§ What is expected: Give every entry again, word for word and in full.

== Supplied data

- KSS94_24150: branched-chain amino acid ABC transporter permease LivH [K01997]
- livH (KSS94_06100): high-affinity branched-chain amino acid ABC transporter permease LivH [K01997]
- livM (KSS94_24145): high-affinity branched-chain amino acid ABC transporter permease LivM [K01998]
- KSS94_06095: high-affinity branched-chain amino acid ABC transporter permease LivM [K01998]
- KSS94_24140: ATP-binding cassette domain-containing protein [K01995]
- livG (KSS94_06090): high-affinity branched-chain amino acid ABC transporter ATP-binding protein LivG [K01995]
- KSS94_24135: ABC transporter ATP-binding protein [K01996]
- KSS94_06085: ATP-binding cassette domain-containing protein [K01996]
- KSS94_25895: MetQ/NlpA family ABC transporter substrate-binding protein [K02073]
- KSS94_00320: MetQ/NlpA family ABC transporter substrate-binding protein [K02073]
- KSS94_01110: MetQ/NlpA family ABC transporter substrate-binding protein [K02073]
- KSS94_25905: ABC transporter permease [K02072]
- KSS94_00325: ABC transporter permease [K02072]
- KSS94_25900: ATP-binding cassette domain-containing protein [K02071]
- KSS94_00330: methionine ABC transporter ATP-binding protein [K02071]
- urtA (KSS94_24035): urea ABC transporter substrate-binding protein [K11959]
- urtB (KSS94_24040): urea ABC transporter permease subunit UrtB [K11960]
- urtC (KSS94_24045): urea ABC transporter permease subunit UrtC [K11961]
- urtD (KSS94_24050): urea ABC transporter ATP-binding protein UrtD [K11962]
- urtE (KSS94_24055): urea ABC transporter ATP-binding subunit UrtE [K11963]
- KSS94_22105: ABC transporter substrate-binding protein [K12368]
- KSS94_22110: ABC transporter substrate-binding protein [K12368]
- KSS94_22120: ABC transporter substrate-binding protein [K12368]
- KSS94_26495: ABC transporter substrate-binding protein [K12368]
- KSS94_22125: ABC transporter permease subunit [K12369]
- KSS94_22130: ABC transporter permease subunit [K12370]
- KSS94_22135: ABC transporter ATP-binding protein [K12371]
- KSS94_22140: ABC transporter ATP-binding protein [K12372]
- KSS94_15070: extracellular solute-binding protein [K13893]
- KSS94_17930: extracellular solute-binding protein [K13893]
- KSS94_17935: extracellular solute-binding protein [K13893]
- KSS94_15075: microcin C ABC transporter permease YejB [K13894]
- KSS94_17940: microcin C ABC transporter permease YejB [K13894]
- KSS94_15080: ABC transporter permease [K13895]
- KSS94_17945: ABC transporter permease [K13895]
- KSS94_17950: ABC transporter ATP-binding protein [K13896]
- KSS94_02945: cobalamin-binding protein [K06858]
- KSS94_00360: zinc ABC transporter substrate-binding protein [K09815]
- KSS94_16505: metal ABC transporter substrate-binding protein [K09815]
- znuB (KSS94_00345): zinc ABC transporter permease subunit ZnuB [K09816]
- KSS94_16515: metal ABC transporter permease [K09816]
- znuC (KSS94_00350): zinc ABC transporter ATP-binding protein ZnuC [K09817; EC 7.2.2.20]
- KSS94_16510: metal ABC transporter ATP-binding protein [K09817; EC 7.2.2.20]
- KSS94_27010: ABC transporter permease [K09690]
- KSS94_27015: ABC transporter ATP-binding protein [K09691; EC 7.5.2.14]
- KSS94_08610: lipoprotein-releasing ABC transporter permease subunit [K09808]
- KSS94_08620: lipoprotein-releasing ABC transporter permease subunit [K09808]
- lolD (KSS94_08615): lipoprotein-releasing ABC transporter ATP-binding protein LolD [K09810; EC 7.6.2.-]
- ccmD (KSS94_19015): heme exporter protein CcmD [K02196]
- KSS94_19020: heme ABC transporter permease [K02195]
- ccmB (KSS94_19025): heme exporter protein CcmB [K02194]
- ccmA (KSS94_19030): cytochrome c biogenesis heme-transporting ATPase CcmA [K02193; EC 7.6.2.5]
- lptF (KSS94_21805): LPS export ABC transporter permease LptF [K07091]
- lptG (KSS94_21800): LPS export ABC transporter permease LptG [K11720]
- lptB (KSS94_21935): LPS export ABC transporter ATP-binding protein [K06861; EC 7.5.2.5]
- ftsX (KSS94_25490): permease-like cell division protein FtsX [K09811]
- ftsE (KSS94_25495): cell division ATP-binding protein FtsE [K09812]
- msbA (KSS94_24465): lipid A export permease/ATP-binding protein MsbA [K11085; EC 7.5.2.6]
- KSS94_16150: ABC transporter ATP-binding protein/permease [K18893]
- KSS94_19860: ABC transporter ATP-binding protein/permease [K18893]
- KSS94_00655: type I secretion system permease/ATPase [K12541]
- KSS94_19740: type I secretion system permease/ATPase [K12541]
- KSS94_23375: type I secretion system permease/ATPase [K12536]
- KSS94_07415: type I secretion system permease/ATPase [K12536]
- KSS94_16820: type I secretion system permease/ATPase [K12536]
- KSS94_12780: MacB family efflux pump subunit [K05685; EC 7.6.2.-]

====

§ Response box:
- KSS94_24150: branched-chain amino acid ABC transporter permease LivH [K01997]
- livH (KSS94_06100): high-affinity branched-chain amino acid ABC transporter permease LivH [K01997]
- livM (KSS94_24145): high-affinity branched-chain amino acid ABC transporter permease LivM [K01998]
- KSS94_06095: high-affinity branched-chain amino acid ABC transporter permease LivM [K01998]
- KSS94_24140: ATP-binding cassette domain-containing protein [K01995]
- livG (KSS94_06090): high-affinity branched-chain amino acid ABC transporter ATP-binding protein LivG [K01995]
- KSS94_24135: ABC transporter ATP-binding protein [K01996]
- KSS94_06085: ATP-binding cassette domain-containing protein [K01996]
- KSS94_25895: MetQ/NlpA family ABC transporter substrate-binding protein [K02073]
- KSS94_00320: MetQ/NlpA family ABC transporter substrate-binding protein [K02073]
- KSS94_01110: MetQ/NlpA family ABC transporter substrate-binding protein [K02073]
- KSS94_25905: ABC transporter permease [K02072]
- KSS94_00325: ABC transporter permease [K02072]
- KSS94_25900: ATP-binding cassette domain-containing protein [K02071]
- KSS94_00330: methionine ABC transporter ATP-binding protein [K02071]
- urtA (KSS94_24035): urea ABC transporter substrate-binding protein [K11959]
- urtB (KSS94_24040): urea ABC transporter permease subunit UrtB [K11960]
- urtC (KSS94_24045): urea ABC transporter permease subunit UrtC [K11961]
- urtD (KSS94_24050): urea ABC transporter ATP-binding protein UrtD [K11962]
- urtE (KSS94_24055): urea ABC transporter ATP-binding subunit UrtE [K11963]
- KSS94_22105: ABC transporter substrate-binding protein [K12368]
- KSS94_22110: ABC transporter substrate-binding protein [K12368]
- KSS94_22120: ABC transporter substrate-binding protein [K12368]
- KSS94_26495: ABC transporter substrate-binding protein [K12368]
- KSS94_22125: ABC transporter permease subunit [K12369]
- KSS94_22130: ABC transporter permease subunit [K12370]
- KSS94_22135: ABC transporter ATP-binding protein [K12371]
- KSS94_22140: ABC transporter ATP-binding protein [K12372]
- KSS94_15070: extracellular solute-binding protein [K13893]
- KSS94_17930: extracellular solute-binding protein [K13893]
- KSS94_17935: extracellular solute-binding protein [K13893]
- KSS94_15075: microcin C ABC transporter permease YejB [K13894]
- KSS94_17940: microcin C ABC transporter permease YejB [K13894]
- KSS94_15080: ABC transporter permease [K13895]
- KSS94_17945: ABC transporter permease [K13895]
- KSS94_17950: ABC transporter ATP-binding protein [K13896]
- KSS94_02945: cobalamin-binding protein [K06858]
- KSS94_00360: zinc ABC transporter substrate-binding protein [K09815]
- KSS94_16505: metal ABC transporter substrate-binding protein [K09815]
- znuB (KSS94_00345): zinc ABC transporter permease subunit ZnuB [K09816]
- KSS94_16515: metal ABC transporter permease [K09816]
- znuC (KSS94_00350): zinc ABC transporter ATP-binding protein ZnuC [K09817; EC 7.2.2.20]
- KSS94_16510: metal ABC transporter ATP-binding protein [K09817; EC 7.2.2.20]
- KSS94_27010: ABC transporter permease [K09690]
- KSS94_27015: ABC transporter ATP-binding protein [K09691; EC 7.5.2.14]
- KSS94_08610: lipoprotein-releasing ABC transporter permease subunit [K09808]
- KSS94_08620: lipoprotein-releasing ABC transporter permease subunit [K09808]
- lolD (KSS94_08615): lipoprotein-releasing ABC transporter ATP-binding protein LolD [K09810; EC 7.6.2.-]
- ccmD (KSS94_19015): heme exporter protein CcmD [K02196]
- KSS94_19020: heme ABC transporter permease [K02195]
- ccmB (KSS94_19025): heme exporter protein CcmB [K02194]
- ccmA (KSS94_19030): cytochrome c biogenesis heme-transporting ATPase CcmA [K02193; EC 7.6.2.5]
- lptF (KSS94_21805): LPS export ABC transporter permease LptF [K07091]
- lptG (KSS94_21800): LPS export ABC transporter permease LptG [K11720]
- lptB (KSS94_21935): LPS export ABC transporter ATP-binding protein [K06861; EC 7.5.2.5]
- ftsX (KSS94_25490): permease-like cell division protein FtsX [K09811]
- ftsE (KSS94_25495): cell division ATP-binding protein FtsE [K09812]
- msbA (KSS94_24465): lipid A export permease/ATP-binding protein MsbA [K11085; EC 7.5.2.6]
- KSS94_16150: ABC transporter ATP-binding protein/permease [K18893]
- KSS94_19860: ABC transporter ATP-binding protein/permease [K18893]
- KSS94_00655: type I secretion system permease/ATPase [K12541]
- KSS94_19740: type I secretion system permease/ATPase [K12541]
- KSS94_23375: type I secretion system permease/ATPase [K12536]
- KSS94_07415: type I secretion system permease/ATPase [K12536]
- KSS94_16820: type I secretion system permease/ATPase [K12536]
- KSS94_12780: MacB family efflux pump subunit [K05685; EC 7.6.2.-]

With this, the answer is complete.